2. A. Review of the reasoning of the lower judgment and the record reveals the following.

(1) The Plaintiff was a company established for the purpose of “consumer financial business” around October 2002, and filed an application for the instant pending service mark “” (application number omitted) with the “credit business classified by category 36” as the designated service business on November 29, 2013. The Plaintiff was assessed as the third in the lending business in terms of the size of assets and loan balance for several years until March 31, 2015, which was the date of the instant decision.

(2) From around 2011, the Plaintiff applied for the instant pending service mark, in relation to the business of allowing customers to borrow loans through their own marketing without going through a brokerage company (hereinafter “direct lending method”), the Plaintiff used the same mark as the instant pending service mark in relation to the business (hereinafter “direct lending method”).

(3) In addition, from around 2011 to the date of the instant trial decision, the Plaintiff repeatedly advertised the direct loan method through broadcast or newspaper using marks 1 and 2 in actual use as indicated in the lower judgment, which included the instant pending service mark.

(A) The trademarks in actual use Nos. 1 and 2 are part of a series of marks used together with the instant pending service mark from advertisements made repeatedly, which are composed of a series of marks emphasizing them centering on the instant pending service mark.

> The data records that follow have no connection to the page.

One subsystem of m9-EX_T4hcinnm_e:2.02-EX_fer_e:1.4505Context_Model (extrevaro/e-merlin), a genome-scale metabolic model of Pseudomonas putida KT2440: 38 reactions and 13 genes.
The model file names no subsystems; reactions are grouped by the subsystem or pathway that their identifiers have in BiGG, VMH, KEGG or MetaCyc.

1. Cisaconitat transport via diffusion extracellular to periplasm
   Cis-Aconitate [extracellular space] ⇌ Cis-Aconitate [periplasm]
   Genes: PP_1419 or PP_2058

2. Calcium (Ca+2) transport via diffusion (extracellular to periplasm), EC 3.6.3.8
   Calcium [extracellular space] ⇌ Calcium [periplasm]

3. Copper (Cu+2) transport via diffusion (extracellular to periplasm)
   Copper [extracellular space] ⇌ Copper [periplasm]

4. Iron (II) transport via diffusion (extracellular to periplasm)
   Fe2+ [extracellular space] ⇌ Fe2+ [periplasm]

5. D-fructose transport via diffusion (extracellular to periplasm)
   D-Fructose [extracellular space] ⇌ D-Fructose [periplasm]
   Genes: PP_1019 or PP_1445 or PP_3570

6. D-galacturonate transport via diffusion (extracellular to periplasm)
   D-Galacturonate [extracellular space] ⇌ D-Galacturonate [periplasm]
   Genes: PP_1173

7. D-gluconate transport via diffusion (extracellular to periplasm)
   D-Gluconate [extracellular space] ⇌ D-Gluconate [periplasm]
   Genes: PP_1173

8. D-glucuronat transport via diffusion (extracellular to periplasm)
   D-Glucuronate [extracellular space] ⇌ D-Glucuronate [periplasm]
   Genes: PP_1173

9. Glucose transport via diffusion (extracellular to periplasm)
   D-Glucose [extracellular space] ⇌ D-Glucose [periplasm]
   Genes: PP_1019 or PP_1445 or PP_3570

10. Glycerol transport via diffusion (extracellular to periplasm)
   Glycerol [extracellular space] ⇌ Glycerol [periplasm]
   Genes: PP_1019 or PP_1445

11. H2O transport via diffusion (extracellular to periplasm)
   H2O [extracellular space] ⇌ H2O [periplasm]
   Genes: PP_s0001

12. L-histidine transport via diffusion (extracellular to periplasm)
   L-Histidine [extracellular space] ⇌ L-Histidine [periplasm]
   Genes: PP_0799

13. Hexanoate transport via diffusion (extracellular to periplasm)
   Hexanoate (n-C6:0) [extracellular space] → Hexanoate (n-C6:0) [periplasm]
   Genes: PP_1689

14. Proton transport via diffusion (extracellular to periplasm)
   H+ [extracellular space] ⇌ H+ [periplasm]

15. Citrate transport via diffusion extracellular to periplasm
   Isocitrate [extracellular space] ⇌ Isocitrate [periplasm]
   Genes: PP_1419 or PP_2058

16. Potassium transport via diffusion (extracellular to periplasm)
   Potassium [extracellular space] ⇌ Potassium [periplasm]

17. Magnesium (Mg+2) transport via diffusion (extracellular to periplasm)
   Magnesium [extracellular space] ⇌ Magnesium [periplasm]

18. Manganese (Mn+2) transport via diffusion (extracellular to periplasm)
   Manganese [extracellular space] ⇌ Manganese [periplasm]

19. Nicotinic acid transport via diffusion (extracellular to periplasm)
   Nicotinate [extracellular space] ⇌ Nicotinate [periplasm]
   Genes: PP_3939

20. Sodium transport via diffusion (extracellular to periplasm)
   Sodium [extracellular space] ⇌ Sodium [periplasm]

21. Ammonia transport via diffusion (extracellular to periplasm)
   Ammonium [extracellular space] ⇌ Ammonium [periplasm]

22. Nickel transport via diffusion (extracellular to periplasm)
   Nickel [extracellular space] ⇌ Nickel [periplasm]

23. Oxygen transport via diffusion (extracellular to periplasm)
   O2 [extracellular space] ⇌ O2 [periplasm]
   Genes: PP_s0001

24. Octanoate transport via diffusion (extracellular to periplasm)
   Octanoate (n-C8:0) [extracellular space] → Octanoate (n-C8:0) [periplasm]
   Genes: PP_1689

25. Phosphate transport via diffusion (extracellular to periplasm)
   Phosphate [extracellular space] ⇌ Phosphate [periplasm]
   Genes: PP_0037

26. L-proline transport via diffusion (extracellular to periplasm)
   L-Proline [extracellular space] ⇌ L-Proline [periplasm]
   Genes: PP_5250

27. Pyruvate transport via diffusion (extracellular to periplasm)
   Pyruvate [extracellular space] ⇌ Pyruvate [periplasm]

28. Quinate transport via diffusion (extracellular to periplasm)
   Quinate [extracellular space] ⇌ Quinate [periplasm]
   Genes: PP_3570

29. Sulfate transport via diffusion (extracellular to periplasm)
   Sulfate [extracellular space] ⇌ Sulfate [periplasm]

30. L-tyrosine transport via diffusion (extracellular to periplasm)
   L-Tyrosine [extracellular space] ⇌ L-Tyrosine [periplasm]
   Genes: PP_3630

31. Zinc (Zn+2) transport via diffusion (extracellular to periplasm)
   Zinc [extracellular space] ⇌ Zinc [periplasm]

32. Acetate transport via diffusion (extracellular to periplasm)
   Acetate [extracellular space] ⇌ Acetate [periplasm]

33. Citrate transport via diffusion (extracellular to periplasm)
   Citrate [extracellular space] ⇌ Citrate [periplasm]
   Genes: PP_1419 or PP_2058

34. Chloride (Cl-1) transport via diffusion (extracellular to periplasm)
   Chloride [extracellular space] ⇌ Chloride [periplasm]

35. CO2 transport via diffusion (extracellular to periplasm)
   CO2 [extracellular space] ⇌ CO2 [periplasm]
   Genes: PP_s0001

36. Cobalt (Co+2) transport via diffusion (extracellular to periplasm)
   Co2+ [extracellular space] ⇌ Co2+ [periplasm]

37. D-Alanine transport via diffusion (extracellular to periplasm)
   D-Alanine [extracellular space] ⇌ D-Alanine [periplasm]

38. Decanoate transport via diffusion (extracellular to periplasm)
   Decanoate (n-C10:0) [extracellular space] → Decanoate (n-C10:0) [periplasm]
   Genes: PP_1689

Genes: PP_1419, PP_2058, PP_1019, PP_1445, PP_3570, PP_1173, PP_s0001, PP_0799, PP_1689, PP_3939, PP_0037, PP_5250, PP_3630

Subsystem: Transport, Outer Membrane Porin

(B) Although the marks in actual use Nos. 1 and 2 do not independently indicate the pending service mark, the text part used together with the part recognized as identical to the pending service mark is merely a mark commonly used in credit business with “10% only for women’s exclusive use,” which is recognized as indicating the Plaintiff as the operating entity, or the word part used together with the part recognized as identical to the pending service mark.

(C) Many of the marks in actual use Nos. 1 and 2 recognized as identical with the pending service mark are composed in such a way that the remaining parts and the size of letters or letters, color of letters, background color of letters, etc. may be separated and recognizable, while maintaining independence. The marks in actual use Nos. 1 and 2 are commonly repeated, thereby emphasizing consumers for recognition.

B. Examining these circumstances as indicated in the reasoning of the lower judgment in light of the legal doctrine as seen earlier, comprehensively taking account of the size of loans by means of direct loan, the frequency and duration of advertisements through newspapers and broadcasts, and the degree of knownness of the Plaintiff as the lending company, the pending service mark appears to have acquired distinctiveness through the use under Article 6(2) of the former Trademark Act.

C. Although it seems somewhat inappropriate for the lower court to have explained as if the mark in actual use 1 and 2 itself is recognized as identical to the pending service mark, it is difficult to view that the lower court erred by misapprehending the legal doctrine on Article 6(2) of the former Trademark Act, or by failing to exhaust all necessary deliberations, etc., contrary to what is alleged in the grounds of appeal.

3. Therefore, the appeal is dismissed, and the costs of appeal are assessed against the losing party. It is so decided as per Disposition by the assent of all participating Justices on the bench.